Caso aparte es lo del terrorismo. Me parece confuso y pretencioso el vocablo enaltecimiento para describir lo que, en la mayoría de los casos, es complicidad. El argumento de que ya no existen ETA ni el Grapo es peregrino: ¿acaso se ha extirpado el terrorismo del mundo? ¿Quién nos asegura que no aparezca una banda terrorista en cualquier momento? Aquí se ve claro el propósito de los proponentes de echar un manto protector a sus recientes cofrades de Bildu y, de paso, persistir en la tarea de ir desmantelando el Estado por piezas hasta dejarlo inerme.
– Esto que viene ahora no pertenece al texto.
Transport, plasma membrane (Amino acids) in an organism that the file does not name
Subsystem of OptFlux repository model iWV1314, a genome-scale metabolic model of an organism that the file does not name. It holds 100 reactions and 16 genes.

1. Amino acid permease
   L-asparagine_C4H8N2O3 [extracellular] → L-asparagine_C4H8N2O3 [cytosol]
   Genes: AO090010000564

2. Amino acid permease
   L-asparagine_C4H8N2O3 [extracellular] → L-asparagine_C4H8N2O3 [cytosol]
   Genes: AO090005000114

3. Amino acid permease
   L-arginine_C6H14N4O2 [extracellular] → L-arginine_C6H14N4O2 [cytosol]
   Genes: AO090103000082

4. Amino acid permease
   L-arginine_C6H14N4O2 [extracellular] → L-arginine_C6H14N4O2 [cytosol]
   Genes: AO090102000632

5. Amino acid permease
   L-aspartate_C4H7NO4 [extracellular] → L-aspartate_C4H7NO4 [cytosol]
   Genes: AO090005000114

6. Dicarboxylic amino acid permease
   L-asparagine_C4H8N2O3 [extracellular] → L-asparagine_C4H8N2O3 [cytosol]
   Genes: AO090011000820

7. Amino acid permease
   L-asparagine_C4H8N2O3 [extracellular] → L-asparagine_C4H8N2O3 [cytosol]
   Genes: AO090103000082

8. Amino acid permease
   L-asparagine_C4H8N2O3 [extracellular] → L-asparagine_C4H8N2O3 [cytosol]
   Genes: AO090102000632

9. Amino acid permease
   L-aspartate_C4H7NO4 [extracellular] → L-aspartate_C4H7NO4 [cytosol]
   Genes: AO090102000632

10. Amino acid permease
   L-aspartate_C4H7NO4 [extracellular] → L-aspartate_C4H7NO4 [cytosol]
   Genes: AO090010000564

11. Dicarboxylic amino acid permease
   L-alanine_C3H7NO2 [extracellular] → L-alanine_C3H7NO2 [cytosol]
   Genes: AO090011000820

12. Amino acid permease
   L-arginine_C6H14N4O2 [extracellular] → L-arginine_C6H14N4O2 [cytosol]
   Genes: AO090005000114

13. Amino acid permease
   L-arginine_C6H14N4O2 [extracellular] → L-arginine_C6H14N4O2 [cytosol]
   Genes: AO090010000564

14. Amino acid permease
   L-alanine_C3H7NO2 [extracellular] → L-alanine_C3H7NO2 [cytosol]
   Genes: AO090005000114

15. Amino acid permease
   L-alanine_C3H7NO2 [extracellular] → L-alanine_C3H7NO2 [cytosol]
   Genes: AO090010000564

16. Amino acid permease
   L-alanine_C3H7NO2 [extracellular] → L-alanine_C3H7NO2 [cytosol]
   Genes: AO090102000632

17. Amino acid permease
   L-alanine_C3H7NO2 [extracellular] → L-alanine_C3H7NO2 [cytosol]
   Genes: AO090103000082

18. Gaba specific permease
   gamma-aminobutyrate_C4H9NO2 [extracellular] → gamma-aminobutyrate_C4H9NO2 [cytosol]
   Genes: AO090009000635

19. Choline transport protein
   choline_C5H14NO [extracellular] → choline_C5H14NO [cytosol]
   Genes: AO090009000552

20. Choline transport protein
   choline_C5H14NO [extracellular] → choline_C5H14NO [cytosol]
   Genes: AO090102000493

21. Amino acid permease
   L-lysine_C6H14N2O2 [extracellular] → L-lysine_C6H14N2O2 [cytosol]
   Genes: AO090103000082

22. Amino acid permease
   L-lysine_C6H14N2O2 [extracellular] → L-lysine_C6H14N2O2 [cytosol]
   Genes: AO090102000632

23. Amino acid permease
   L-lysine_C6H14N2O2 [extracellular] → L-lysine_C6H14N2O2 [cytosol]
   Genes: AO090010000564

24. Amino acid permease
   L-lysine_C6H14N2O2 [extracellular] → L-lysine_C6H14N2O2 [cytosol]
   Genes: AO090005000114

25. Gaba specific permease
   gamma-aminobutyrate_C4H9NO2 [extracellular] → gamma-aminobutyrate_C4H9NO2 [cytosol]
   Genes: AO090011000204

26. Lysine specific permease (High affinity)
   L-lysine_C6H14N2O2 [extracellular] → L-lysine_C6H14N2O2 [cytosol]
   Genes: AO090701000858

27. Amino acid permease
   L-threonine_C4H9NO3 [extracellular] → L-threonine_C4H9NO3 [cytosol]
   Genes: AO090005000114

28. Amino acid permease
   L-threonine_C4H9NO3 [extracellular] → L-threonine_C4H9NO3 [cytosol]
   Genes: AO090010000564

29. Amino acid permease
   L-threonine_C4H9NO3 [extracellular] → L-threonine_C4H9NO3 [cytosol]
   Genes: AO090102000632

30. Amino acid permease
   L-threonine_C4H9NO3 [extracellular] → L-threonine_C4H9NO3 [cytosol]
   Genes: AO090103000082

31. Amino acid permease
   L-serine_C3H7NO3 [extracellular] → L-serine_C3H7NO3 [cytosol]
   Genes: AO090005000114

32. Amino acid permease
   L-valine_C5H11NO2 [extracellular] → L-valine_C5H11NO2 [cytosol]
   Genes: AO090103000082

33. Amino acid permease
   L-serine_C3H7NO3 [extracellular] → L-serine_C3H7NO3 [cytosol]
   Genes: AO090102000632

34. Amino acid permease
   L-serine_C3H7NO3 [extracellular] → L-serine_C3H7NO3 [cytosol]
   Genes: AO090010000564

35. Amino acid permease for serine, aspartate and glutamate
   L-serine_C3H7NO3 [extracellular] → L-serine_C3H7NO3 [cytosol]
   Genes: AO090011000116

36. Amino acid permease
   L-serine_C3H7NO3 [extracellular] → L-serine_C3H7NO3 [cytosol]
   Genes: AO090103000082

37. Dicarboxylic amino acid permease
   L-serine_C3H7NO3 [extracellular] → L-serine_C3H7NO3 [cytosol]
   Genes: AO090011000820

38. Amino acid permease
   L-valine_C5H11NO2 [extracellular] → L-valine_C5H11NO2 [cytosol]
   Genes: AO090010000564

39. Amino acid permease
   L-valine_C5H11NO2 [extracellular] → L-valine_C5H11NO2 [cytosol]
   Genes: AO090102000632

40. Amino acid permease
   L-valine_C5H11NO2 [extracellular] → L-valine_C5H11NO2 [cytosol]
   Genes: AO090005000114

41. Amino acid permease
   L-tyrosine_C9H11NO3 [extracellular] → L-tyrosine_C9H11NO3 [cytosol]
   Genes: AO090103000082

42. Amino acid permease
   L-tyrosine_C9H11NO3 [extracellular] → L-tyrosine_C9H11NO3 [cytosol]
   Genes: AO090102000632

43. Amino acid permease
   L-tyrosine_C9H11NO3 [extracellular] → L-tyrosine_C9H11NO3 [cytosol]
   Genes: AO090010000564

44. Amino acid permease
   L-tyrosine_C9H11NO3 [extracellular] → L-tyrosine_C9H11NO3 [cytosol]
   Genes: AO090005000114

45. Amino acid permease
   L-tryptophan_C11H12N2O2 [extracellular] → L-tryptophan_C11H12N2O2 [cytosol]
   Genes: AO090103000082

46. Amino acid permease
   L-tryptophan_C11H12N2O2 [extracellular] → L-tryptophan_C11H12N2O2 [cytosol]
   Genes: AO090102000632

47. Amino acid permease
   L-tryptophan_C11H12N2O2 [extracellular] → L-tryptophan_C11H12N2O2 [cytosol]
   Genes: AO090010000564

48. Amino acid permease
   L-tryptophan_C11H12N2O2 [extracellular] → L-tryptophan_C11H12N2O2 [cytosol]
   Genes: AO090005000114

Matícese la redacción si se quiere, pero eliminar sin más el artículo 578 no es proteger la libertad de expresión, sino amparar la colaboración con el terrorismo (que es lo que hicieron, por ejemplo, Arnaldo Otegi y su portavoz parlamentaria en el Congreso).

Dicen que la Constitución española no es militante. Pero hay quienes se han empeñado en que el Código Penal sí lo sea, y no precisamente en el sentido de fortalecer el Estado de derecho. Para una vez que el yolanda-podemismo presenta algo que me parece inicialmente razonable, resulta que lo examinas con atención y rezuma hipocresía.

La democracia no se limita a la libertad de expresión, pero empieza con ella. Benjamín Cardoso, primer magistrado de origen hispano en el Tribunal Supremo de Estados Unidos, dejó dicho en una de sus sentencias que “la libertad de expresión es la matriz y condición indispensable de todas las demás libertades”. Por eso es la más sagrada de todas. Ciertamente, en un Estado de derecho no hay libertades ilimitadas. Pero si en alguna de ellas hay que ser militantemente garantista y combatir las pulsiones restrictivas, es justamente en la libertad de expresión, a la que me cuesta reconocer otro límite que el punto en el que se ponen en peligro la libertad y la seguridad de los demás.